1505 (RamanLab/minRerouting): Histidine Metabolism
Organism: Escherichia coli str. K-12 substr. MG1655
10 reactions and 9 genes.

- Alpha-D-Ribose 5-phosphate + ATP <=> H+ + 5-Phospho-alpha-D-ribose 1-diphosphate + AMP in the cytosol. Phosphoribosylpyrophosphate synthetase (EC 2.7.6.1), encoded by prs.
- ATP + 5-Phospho-alpha-D-ribose 1-diphosphate => 1-(5-Phosphoribosyl)-ATP + Diphosphate in the cytosol. ATP phosphoribosyltransferase (EC 2.4.2.17), encoded by hisG.
- 1-(5-Phosphoribosyl)-ATP + H2O => 1-(5-Phosphoribosyl)-AMP + H+ + Diphosphate in the cytosol. Phosphoribosyl-ATP pyrophosphatase (EC 3.6.1.31), encoded by hisI.
- 1-(5-Phosphoribosyl)-AMP + H2O => 1-(5-Phosphoribosyl)-5-[(5-phosphoribosylamino)methylideneamino]imidazole-4-carboxamide in the cytosol. Phosphoribosyl-AMP cyclohydrolase (EC 3.5.4.19), encoded by hisI.
- 1-(5-Phosphoribosyl)-5-[(5-phosphoribosylamino)methylideneamino]imidazole-4-carboxamide <=> 5-[(5-phospho-1-deoxyribulos-1-ylamino)methylideneamino]-1-(5-phosphoribosyl)imidazole-4-carboxamide in the cytosol. 1-(5-phosphoribosyl)-5-[(5-phosphoribosylamino)methylideneamino)imidazole-4-carboxamide isomerase (EC 5.3.1.16), encoded by hisA.
- L-Glutamine + 5-[(5-phospho-1-deoxyribulos-1-ylamino)methylideneamino]-1-(5-phosphoribosyl)imidazole-4-carboxamide => H+ + 5-Amino-1-(5-Phospho-D-ribosyl)imidazole-4-carboxamide + D-erythro-1-(Imidazol-4-yl)glycerol 3-phosphate + L-Glutamate in the cytosol. Imidazole-glycerol-3-phosphate synthase (EC 2.4.2.-, 4.1.3.-, 4.3.2.), encoded by hisH and hisF.
- D-erythro-1-(Imidazol-4-yl)glycerol 3-phosphate => H2O + 3-(Imidazol-4-yl)-2-oxopropyl phosphate in the cytosol. Imidazoleglycerol-phosphate dehydratase (EC 4.2.1.19), encoded by hisB.
- L-Glutamate + 3-(Imidazol-4-yl)-2-oxopropyl phosphate => 2-Oxoglutarate + L-Histidinol phosphate in the cytosol. Histidinol-phosphate transaminase (EC 2.6.1.9), encoded by hisC.
- L-Histidinol phosphate + H2O => Phosphate + L-Histidinol in the cytosol. Histidinol-phosphatase (EC 3.1.3.15), encoded by hisB.
- 2 NAD+ + H2O + L-Histidinol => 3 H+ + L-Histidine + 2 NADH in the cytosol. Histidinol dehydrogenase (EC 1.1.1.23), encoded by hisD.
--------------------------------
Exercise directions: Reproduce the material above without altering a single character.

Result for this exercise:
1505 (RamanLab/minRerouting): Histidine Metabolism
Organism: Escherichia coli str. K-12 substr. MG1655
10 reactions and 9 genes.

- Alpha-D-Ribose 5-phosphate + ATP <=> H+ + 5-Phospho-alpha-D-ribose 1-diphosphate + AMP in the cytosol. Phosphoribosylpyrophosphate synthetase (EC 2.7.6.1), encoded by prs.
- ATP + 5-Phospho-alpha-D-ribose 1-diphosphate => 1-(5-Phosphoribosyl)-ATP + Diphosphate in the cytosol. ATP phosphoribosyltransferase (EC 2.4.2.17), encoded by hisG.
- 1-(5-Phosphoribosyl)-ATP + H2O => 1-(5-Phosphoribosyl)-AMP + H+ + Diphosphate in the cytosol. Phosphoribosyl-ATP pyrophosphatase (EC 3.6.1.31), encoded by hisI.
- 1-(5-Phosphoribosyl)-AMP + H2O => 1-(5-Phosphoribosyl)-5-[(5-phosphoribosylamino)methylideneamino]imidazole-4-carboxamide in the cytosol. Phosphoribosyl-AMP cyclohydrolase (EC 3.5.4.19), encoded by hisI.
- 1-(5-Phosphoribosyl)-5-[(5-phosphoribosylamino)methylideneamino]imidazole-4-carboxamide <=> 5-[(5-phospho-1-deoxyribulos-1-ylamino)methylideneamino]-1-(5-phosphoribosyl)imidazole-4-carboxamide in the cytosol. 1-(5-phosphoribosyl)-5-[(5-phosphoribosylamino)methylideneamino)imidazole-4-carboxamide isomerase (EC 5.3.1.16), encoded by hisA.
- L-Glutamine + 5-[(5-phospho-1-deoxyribulos-1-ylamino)methylideneamino]-1-(5-phosphoribosyl)imidazole-4-carboxamide => H+ + 5-Amino-1-(5-Phospho-D-ribosyl)imidazole-4-carboxamide + D-erythro-1-(Imidazol-4-yl)glycerol 3-phosphate + L-Glutamate in the cytosol. Imidazole-glycerol-3-phosphate synthase (EC 2.4.2.-, 4.1.3.-, 4.3.2.), encoded by hisH and hisF.
- D-erythro-1-(Imidazol-4-yl)glycerol 3-phosphate => H2O + 3-(Imidazol-4-yl)-2-oxopropyl phosphate in the cytosol. Imidazoleglycerol-phosphate dehydratase (EC 4.2.1.19), encoded by hisB.
- L-Glutamate + 3-(Imidazol-4-yl)-2-oxopropyl phosphate => 2-Oxoglutarate + L-Histidinol phosphate in the cytosol. Histidinol-phosphate transaminase (EC 2.6.1.9), encoded by hisC.
- L-Histidinol phosphate + H2O => Phosphate + L-Histidinol in the cytosol. Histidinol-phosphatase (EC 3.1.3.15), encoded by hisB.
- 2 NAD+ + H2O + L-Histidinol => 3 H+ + L-Histidine + 2 NADH in the cytosol. Histidinol dehydrogenase (EC 1.1.1.23), encoded by hisD.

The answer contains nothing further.